■ **YOUR ASSIGNMENT**: When the line with "- H+ + NADH + Trans-3-cis-7-myristoleoyl-[acyl-carrier" appears below, start repeating lines exactly, and keep going through the line with "- 3-oxo-cis-palm-9-eoyl-[acyl-carrier protein]"; add nothing outside that span.

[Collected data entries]

- Decanoyl-ACP (n-C10:0ACP) + H+ + Malonyl-[acyl-carrier protein] -> 3-Oxododecanoyl-[acyl-carrier protein] + Acyl carrier protein + CO2 in the cytosol. 3-oxoacyl-[acyl-carrier-protein] synthase (n-C12:0) (EC 2.3.1.86), encoded by WP_071893448.1.
- 3-Oxododecanoyl-[acyl-carrier protein] + H+ + NADPH <-> (R)-3-Hydroxydodecanoyl-[acyl-carrier protein] + NADP+ in the cytosol. 3-oxoacyl-[acyl-carrier-protein] reductase (n-C12:0) (EC 2.3.1.86), encoded by WP_071893628.1 or WP_071894134.1 or WP_071894741.1 or WP_071894766.1.
- Acyl carrier protein + ATP + Octanoate (n-C8:0) -> AMP + Octanoyl-ACP (n-C8:0ACP) + Diphosphate in the cytosol. Acyl-[acyl-carrier-protein] synthetase  (n-C8:0) (EC 6.2.1.), no gene assigned.
- H+ + Malonyl-[acyl-carrier protein] + Octanoyl-ACP (n-C8:0ACP) -> 3-Oxodecanoyl-[acyl-carrier protein] + Acyl carrier protein + CO2 in the cytosol. 3-oxoacyl-[acyl-carrier-protein] synthase (n-C10:0) (EC 2.3.1.86), encoded by WP_071893448.1.
- 3-Oxodecanoyl-[acyl-carrier protein] + H+ + NADPH <-> (R)-3-Hydroxydecanoyl-[acyl-carrier protein] + NADP+ in the cytosol. 3-oxoacyl-[acyl-carrier-protein] reductase (n-C10:0) (EC 2.3.1.86), encoded by WP_071893628.1 or WP_071894134.1 or WP_071894741.1 or WP_071894766.1.
- (R)-3-Hydroxydecanoyl-[acyl-carrier protein] -> H2O + Trans-Dec-2-enoyl-[acyl-carrier protein] in the cytosol. 3-hydroxyacyl-[acyl-carrier-protein] dehydratase (n-C10:0) (EC 4.2.1.59), no gene assigned.
- Trans-Dec-2-enoyl-[acyl-carrier protein] <-> Cis-dec-3-enoyl-[acyl-carrier protein] (n-C10:1) in the cytosol. Trans-2-decenoyl-ACP isomerase, no gene assigned.
- Cis-dec-3-enoyl-[acyl-carrier protein] (n-C10:1) + H+ + Malonyl-[acyl-carrier protein] -> 3-oxo-cis-dodec-5-enoyl-[acyl-carrier protein] + Acyl carrier protein + CO2 in the cytosol. 3-oxoacyl-[acyl-carrier-protein] synthase (n-C12:1) (EC 2.3.1.41), encoded by WP_071893448.1.
- 3-oxo-cis-dodec-5-enoyl-[acyl-carrier protein] + H+ + NADPH -> (R)-3-hydroxy-cis-dodec-5-enoyl-[acyl-carrier protein] + NADP+ in the cytosol. 3-oxoacyl-[acyl-carrier-protein] reductase (n-C12:1) (EC 1.1.1.100), encoded by WP_071893628.1 or WP_071894134.1 or WP_071894741.1 or WP_071894766.1.
- (R)-3-hydroxy-cis-dodec-5-enoyl-[acyl-carrier protein] -> H2O + Trans-3-cis-5-dodecenoyl-[acyl-carrier protein] in the cytosol. 3-hydroxyacyl-[acyl-carrier-protein] dehydratase (n-C12:1) (EC 4.2.1.61), no gene assigned.
- H+ + NADH + Trans-3-cis-5-dodecenoyl-[acyl-carrier protein] -> Cis-dodec-5-enoyl-[acyl-carrier protein] (n-C12:1) + NAD+ in the cytosol. Enoyl-[acyl-carrier-protein] reductase (NADH) (n-C12:1) (EC 1.3.1.9), no gene assigned.
- Cis-dodec-5-enoyl-[acyl-carrier protein] (n-C12:1) + H+ + Malonyl-[acyl-carrier protein] -> 3-oxo-cis-myristol-7-eoyl-[acyl-carrier protein] + Acyl carrier protein + CO2 in the cytosol. 3-oxoacyl-[acyl-carrier-protein] synthase (n-C14:1) (EC 2.3.1.41), encoded by WP_071893448.1.
- 3-oxo-cis-myristol-7-eoyl-[acyl-carrier protein] + H+ + NADPH -> (R)-3-hydroxy-cis-myristol-7-eoyl-[acyl-carrier protein] + NADP+ in the cytosol. 3-oxoacyl-[acyl-carrier-protein] reductase (n-C14:1) (EC 1.1.1.100), encoded by WP_071893628.1 or WP_071894134.1 or WP_071894741.1 or WP_071894766.1.
- (R)-3-hydroxy-cis-myristol-7-eoyl-[acyl-carrier protein] -> H2O + Trans-3-cis-7-myristoleoyl-[acyl-carrier protein] in the cytosol. 3-hydroxyacyl-[acyl-carrier-protein] dehydratase (n-C14:1) (EC 4.2.1.61), no gene assigned.
- H+ + NADH + Trans-3-cis-7-myristoleoyl-[acyl-carrier protein] -> NAD+ + Cis-tetradec-7-enoyl-[acyl-carrier protein] (n-C14:1) in the cytosol. Enoyl-[acyl-carrier-protein] reductase (NADH) (n-C14:1) (EC 1.3.1.9), no gene assigned.
- H+ + Malonyl-[acyl-carrier protein] + Cis-tetradec-7-enoyl-[acyl-carrier protein] (n-C14:1) -> 3-oxo-cis-palm-9-eoyl-[acyl-carrier protein] + Acyl carrier protein + CO2 in the cytosol. 3-oxoacyl-[acyl-carrier-protein] synthase (n-C16:1) (EC 2.3.1.41), encoded by WP_071893448.1.
- 3-oxo-cis-palm-9-eoyl-[acyl-carrier protein] + H+ + NADPH -> (R)-3-hydroxy-cis-palm-9-eoyl-[acyl-carrier protein] + NADP+ in the cytosol. 3-oxoacyl-[acyl-carrier-protein] reductase (n-C16:1) (EC 1.1.1.100), encoded by WP_071893628.1 or WP_071894134.1 or WP_071894741.1 or WP_071894766.1.
- NAD + 4-Hydroxy-benzylalcohol -> NADH + H+ + p-Hydroxybenzaldehyde in the cytosol. 4-hydroxy-benzyl-alcohol dehydrogenase, no gene assigned.

Genes: BABL1_RS01260, BABL1_RS05250, BABL1_RS00025, BABL1_RS01680, BABL1_RS01105, BABL1_RS00685, BABL1_RS04550, BABL1_RS02145, BABL1_RS00935, BABL1_RS02670, BABL1_RS01475, BABL1_RS01270, BABL1_RS04785, BABL1_RS01940, BABL1_RS00580, BABL1_RS04520, BABL1_RS00695, BABL1_RS02740, BABL1_RS04995, BABL1_RS02320, BABL1_RS04790, BABL1_RS02450, BABL1_RS02180, BABL1_RS01915, BABL1_RS03015, BABL1_RS02120, BABL1_RS02185, BABL1_RS01145, BABL1_RS01960, BABL1_RS02115, BABL1_RS00725, BABL1_RS02025, BABL1_RS01965, BABL1_RS03760, BABL1_RS00930, BABL1_RS02045, BABL1_RS02195, BABL1_RS01970, BABL1_RS01095, BABL1_RS01985, BABL1_RS02000, BABL1_RS02880, BABL1_RS02570, BABL1_RS01170, BABL1_RS02010, BABL1_RS01660, BABL1_RS02070, BABL1_RS00970, BABL1_RS01505, BABL1_RS01980, BABL1_RS00855, BABL1_RS03645, BABL1_RS01025, BABL1_RS02130, BABL1_RS02730, BABL1_RS02030, BABL1_RS03995, BABL1_RS03890, BABL1_RS02155, BABL1_RS04860, BABL1_RS02975, BABL1_RS02200, BABL1_RS01930, BABL1_RS01990, BABL1_RS02190, BABL1_RS02065, BABL1_RS02080, BABL1_RS01995, BABL1_RS04610, BABL1_RS01955, BABL1_RS03825, BABL1_RS04295, BABL1_RS01405, BABL1_RS02985, BABL1_RS02225, BABL1_RS04480, BABL1_RS01925, BABL1_RS01460, BABL1_RS00730, BABL1_RS01910, BABL1_RS02170, BABL1_RS04370, BABL1_RS01975, BABL1_RS01920, BABL1_RS02015, BABL1_RS02050, BABL1_RS02040, BABL1_RS00275, BABL1_RS04690, BABL1_RS04680, BABL1_RS02485, BABL1_RS02550, BABL1_RS01125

■ **EXERCISE ANSWER**:
- H+ + NADH + Trans-3-cis-7-myristoleoyl-[acyl-carrier protein] -> NAD+ + Cis-tetradec-7-enoyl-[acyl-carrier protein] (n-C14:1) in the cytosol. Enoyl-[acyl-carrier-protein] reductase (NADH) (n-C14:1) (EC 1.3.1.9), no gene assigned.
- H+ + Malonyl-[acyl-carrier protein] + Cis-tetradec-7-enoyl-[acyl-carrier protein] (n-C14:1) -> 3-oxo-cis-palm-9-eoyl-[acyl-carrier protein] + Acyl carrier protein + CO2 in the cytosol. 3-oxoacyl-[acyl-carrier-protein] synthase (n-C16:1) (EC 2.3.1.41), encoded by WP_071893448.1.
- 3-oxo-cis-palm-9-eoyl-[acyl-carrier protein] + H+ + NADPH -> (R)-3-hydroxy-cis-palm-9-eoyl-[acyl-carrier protein] + NADP+ in the cytosol. 3-oxoacyl-[acyl-carrier-protein] reductase (n-C16:1) (EC 1.1.1.100), encoded by WP_071893628.1 or WP_071894134.1 or WP_071894741.1 or WP_071894766.1.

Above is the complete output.